Musclin is a muscle-secreted cytokine that disrupts glucose uptake and glycogen synthesis in type 2 diabetes. The purpose of this study was to investigate the mechanisms responsible for the regulation of musclin gene expression in response to treatment with palmitate. RNA sequencing results showed that biological processes activated by palmitate are mainly enriched in endoplasmic reticulum (ER) stress. The protein kinase RNA-like ER kinase (PERK) signaling pathway is involved in the regulation of musclin expression induced by palmitate. Chromatin immunoprecipitation data showed that activating transcription factor 4 (ATF4)-downstream of PERK-bound to the promoter of the C/EBPβ gene. Notably, C/EBPβ also contains a binding site in the region -94-52 of the musclin gene promoter. Knockdown or knockout of PERK and ATF4 using short hairpin RNA or CRISPR-Cas9 decreased the expression of C/EBPβ and musclin induced by palmitate.
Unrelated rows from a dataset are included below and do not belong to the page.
Reaction sequence 2:
(1) D-Glyceraldehyde 3-phosphate + Pyruvate <=> 1-Deoxy-D-xylulose 5-phosphate. Pyruvate + D-Glyceraldehyde 3-phosphate <=> 1-Deoxy-D-xylulose 5-phosphate + CO2 (R05636, EC 2.2.1.7). Catalysed by 1-deoxy-D-xylulose-5-phosphate synthase: IPV69_22625.
(2) 1-Deoxy-D-xylulose 5-phosphate <=> 2-C-Methyl-D-erythritol 4-phosphate. 2-C-Methyl-D-erythritol 4-phosphate + NADP+ <=> 1-Deoxy-D-xylulose 5-phosphate + NADPH + H+ (R05688, EC 1.1.1.267). Catalysed by 1-deoxy-D-xylulose-5-phosphate reductoisomerase: IPV69_14390.
(3) 2-C-Methyl-D-erythritol 4-phosphate <=> 4-(Cytidine 5'-diphospho)-2-C-methyl-D-erythritol. 2-C-Methyl-D-erythritol 4-phosphate + CTP <=> 4-(Cytidine 5'-diphospho)-2-C-methyl-D-erythritol + Diphosphate (R05633, EC 2.7.7.60). Catalysed by 2-C-methyl-D-erythritol 4-phosphate cytidylyltransferase: ispD (IPV69_02790), IPV69_16595.
(4) 4-(Cytidine 5'-diphospho)-2-C-methyl-D-erythritol <=> 2-Phospho-4-(cytidine 5'-diphospho)-2-C-methyl-D-erythritol. 4-(Cytidine 5'-diphospho)-2-C-methyl-D-erythritol + ATP <=> 2-Phospho-4-(cytidine 5'-diphospho)-2-C-methyl-D-erythritol + ADP (R05634, EC 2.7.1.148). Catalysed by 4-diphosphocytidyl-2-C-methyl-D-erythritol kinase: ispE (IPV69_12970).
(5) 2-Phospho-4-(cytidine 5'-diphospho)-2-C-methyl-D-erythritol <=> 2-C-Methyl-D-erythritol 2,4-cyclodiphosphate. 2-Phospho-4-(cytidine 5'-diphospho)-2-C-methyl-D-erythritol <=> 2-C-Methyl-D-erythritol 2,4-cyclodiphosphate + CMP (R05637, EC 4.6.1.12). Catalysed by 2-C-methyl-D-erythritol 2,4-cyclodiphosphate synthase: ispF (IPV69_26035).
(6) 2-C-Methyl-D-erythritol 2,4-cyclodiphosphate <=> 1-Hydroxy-2-methyl-2-butenyl 4-diphosphate. 2-C-Methyl-D-erythritol 2,4-cyclodiphosphate + 2 Reduced ferredoxin <=> 1-Hydroxy-2-methyl-2-butenyl 4-diphosphate + H2O + 2 Oxidized ferredoxin (R08689, EC 1.17.7.1). Catalysed by (E)-4-hydroxy-3-methylbut-2-enyl-diphosphate synthase: ispG (IPV69_26275). Alternatively: 1-Hydroxy-2-methyl-2-butenyl 4-diphosphate + H2O + Oxidized flavodoxin <=> 2-C-Methyl-D-erythritol 2,4-cyclodiphosphate + Reduced flavodoxin (R10859, EC 1.17.7.3). Catalysed by (E)-4-hydroxy-3-methylbut-2-enyl-diphosphate synthase: ispG.
(7) 1-Hydroxy-2-methyl-2-butenyl 4-diphosphate <=> Isopentenyl diphosphate. 1-Hydroxy-2-methyl-2-butenyl 4-diphosphate + 2 Reduced ferredoxin + 2 H+ <=> Isopentenyl diphosphate + 2 Oxidized ferredoxin + H2O (R05884, EC 1.17.7.4). Catalysed by 4-hydroxy-3-methylbut-2-en-1-yl diphosphate reductase: ispH (IPV69_18915).
(8) Isopentenyl diphosphate <=> Dimethylallyl diphosphate (R01123, EC 5.3.3.2). Catalysed by isopentenyl-diphosphate Delta-isomerase: idi (IPV69_05105).

Reaction sequence 3:
(1) L-Aspartate <=> 4-Phospho-L-aspartate. ATP + L-Aspartate <=> ADP + 4-Phospho-L-aspartate (R00480, EC 2.7.2.4). Catalysed by aspartate kinase: IPV69_17570.
(2) 4-Phospho-L-aspartate <=> L-Aspartate 4-semialdehyde. L-Aspartate 4-semialdehyde + Orthophosphate + NADP+ <=> 4-Phospho-L-aspartate + NADPH + H+ (R02291, EC 1.2.1.11). Catalysed by aspartate-semialdehyde dehydrogenase: IPV69_12605.
(3) L-Aspartate 4-semialdehyde <=> (2S,4S)-4-Hydroxy-2,3,4,5-tetrahydrodipicolinate. L-Aspartate 4-semialdehyde + Pyruvate <=> (2S,4S)-4-Hydroxy-2,3,4,5-tetrahydrodipicolinate + H2O (R10147, EC 4.3.3.7). Catalysed by 4-hydroxy-tetrahydrodipicolinate synthase: IPV69_07155.
(4) (2S,4S)-4-Hydroxy-2,3,4,5-tetrahydrodipicolinate <=> 2,3,4,5-Tetrahydrodipicolinate. 2,3,4,5-Tetrahydrodipicolinate + NAD+ + H2O <=> (2S,4S)-4-Hydroxy-2,3,4,5-tetrahydrodipicolinate + NADH + H+ (R04198, EC 1.17.1.8). Catalysed by 4-hydroxy-tetrahydrodipicolinate reductase: IPV69_18635. Alternatively: 2,3,4,5-Tetrahydrodipicolinate + NADP+ + H2O <=> (2S,4S)-4-Hydroxy-2,3,4,5-tetrahydrodipicolinate + NADPH + H+ (R04199, EC 1.17.1.8). Catalysed by 4-hydroxy-tetrahydrodipicolinate reductase: IPV69_18635.
(5) 2,3,4,5-Tetrahydrodipicolinate <=> LL-2,6-Diaminoheptanedioate. LL-2,6-Diaminoheptanedioate + 2-Oxoglutarate <=> 2,3,4,5-Tetrahydrodipicolinate + L-Glutamate + H2O (R07613, EC 2.6.1.83). Catalysed by LL-diaminopimelate aminotransferase: IPV69_25435.
(6) LL-2,6-Diaminoheptanedioate <=> meso-2,6-Diaminoheptanedioate (R02735, EC 5.1.1.7). Catalysed by diaminopimelate epimerase: IPV69_14235.
(7) meso-2,6-Diaminoheptanedioate <=> L-Lysine. meso-2,6-Diaminoheptanedioate <=> L-Lysine + CO2 (R00451, EC 4.1.1.20). Catalysed by diaminopimelate decarboxylase: lysA (IPV69_14520).

Reaction sequence 4:
(1) L-Glutamyl-tRNA(Glu) <=> (S)-4-Amino-5-oxopentanoate. L-Glutamyl-tRNA(Glu) + NADPH + H+ <=> (S)-4-Amino-5-oxopentanoate + tRNA(Glu) + NADP+ (R04109, EC 1.2.1.70). Catalysed by glutamyl-tRNA reductase: IPV69_19265.
(2) (S)-4-Amino-5-oxopentanoate <=> 5-Aminolevulinate. 5-Aminolevulinate <=> (S)-4-Amino-5-oxopentanoate (R02272, EC 5.4.3.8). Catalysed by glutamate-1-semialdehyde 2,1-aminomutase: IPV69_02075, IPV69_04290, hemL (IPV69_20690), IPV69_26590.
(3) 5-Aminolevulinate <=> Porphobilinogen. 2 5-Aminolevulinate <=> Porphobilinogen + 2 H2O (R00036, EC 4.2.1.24). Catalysed by porphobilinogen synthase: hemB (IPV69_10470).
(4) Porphobilinogen <=> Hydroxymethylbilane. 4 Porphobilinogen + H2O <=> Hydroxymethylbilane + 4 Ammonia (R00084, EC 2.5.1.61). Catalysed by hydroxymethylbilane synthase: hemC (IPV69_26060).
(5) Hydroxymethylbilane <=> Uroporphyrinogen III. Hydroxymethylbilane <=> Uroporphyrinogen III + H2O (R03165, EC 4.2.1.75). Catalysed by uroporphyrinogen III methyltransferase / synthase: cobA (IPV69_13490).
(6) Uroporphyrinogen III <=> Precorrin 2. 2 S-Adenosyl-L-methionine + Uroporphyrinogen III <=> 2 S-Adenosyl-L-homocysteine + Precorrin 2 (R03194, EC 2.1.1.107). Catalysed by uroporphyrinogen III methyltransferase / synthase: cobA.
(7) Precorrin 2 <=> Sirohydrochlorin. Precorrin 2 + NAD+ <=> Sirohydrochlorin + NADH + H+ (R03947, EC 1.3.1.76). Catalysed by precorrin-2 dehydrogenase: IPV69_20425.
(8) Sirohydrochlorin <=> Siroheme. Siroheme + 2 H+ <=> Fe2+ + Sirohydrochlorin (R02864, EC 4.99.1.4). Catalysed by sirohydrochlorin ferrochelatase: IPV69_01585.

Reaction sequence 5:
(1) Phosphoenolpyruvate + D-Erythrose 4-phosphate <=> 2-Dehydro-3-deoxy-D-arabino-heptonate 7-phosphate. Phosphoenolpyruvate + D-Erythrose 4-phosphate + H2O <=> 2-Dehydro-3-deoxy-D-arabino-heptonate 7-phosphate + Orthophosphate (R01826, EC 2.5.1.54). Catalysed by 3-deoxy-7-phosphoheptulonate synthase: aroF (IPV69_21975), aroF (IPV69_22100).
(2) 2-Dehydro-3-deoxy-D-arabino-heptonate 7-phosphate <=> 3-Dehydroquinate. 2-Dehydro-3-deoxy-D-arabino-heptonate 7-phosphate <=> 3-Dehydroquinate + Orthophosphate (R03083, EC 4.2.3.4). Catalysed by 3-dehydroquinate synthase: aroB (IPV69_21865).
(3) 3-Dehydroquinate <=> 3-Dehydroshikimate. 3-Dehydroquinate <=> 3-Dehydroshikimate + H2O (R03084, EC 4.2.1.10). Catalysed by 3-dehydroquinate dehydratase / shikimate dehydrogenase: IPV69_07160.
(4) 3-Dehydroshikimate <=> Shikimate. Shikimate + NADP+ <=> 3-Dehydroshikimate + NADPH + H+ (R02413, EC 1.1.1.25). Catalysed by 3-dehydroquinate dehydratase / shikimate dehydrogenase: IPV69_07160.
(5) Shikimate <=> Shikimate 3-phosphate. ATP + Shikimate <=> ADP + Shikimate 3-phosphate (R02412, EC 2.7.1.71). Catalysed by shikimate kinase: IPV69_20640.
(6) Shikimate 3-phosphate <=> 5-O-(1-Carboxyvinyl)-3-phosphoshikimate. Phosphoenolpyruvate + Shikimate 3-phosphate <=> Orthophosphate + 5-O-(1-Carboxyvinyl)-3-phosphoshikimate (R03460, EC 2.5.1.19). Catalysed by 3-phosphoshikimate 1-carboxyvinyltransferase: aroA (IPV69_11750).
(7) 5-O-(1-Carboxyvinyl)-3-phosphoshikimate <=> Chorismate. 5-O-(1-Carboxyvinyl)-3-phosphoshikimate <=> Chorismate + Orthophosphate (R01714, EC 4.2.3.5). Catalysed by chorismate synthase: aroC (IPV69_01490).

Furthermore, knockdown and knockout of C/EBPβ alleviated the high expression of musclin in response to treatment with palmitate. Moreover, CRISPR-Cas9 knockout of the region -94-52 in which C/EBPβ binds to the promoter of musclin abrogated the induction of high musclin expression caused by palmitate. Collectively, these findings suggest that treatment with palmitate activates the PERK/ATF4 signaling pathway, which in turn increases the expression of C/EBPβ. C/EBPβ binds directly to the promoter of the musclin gene and upregulates its expression.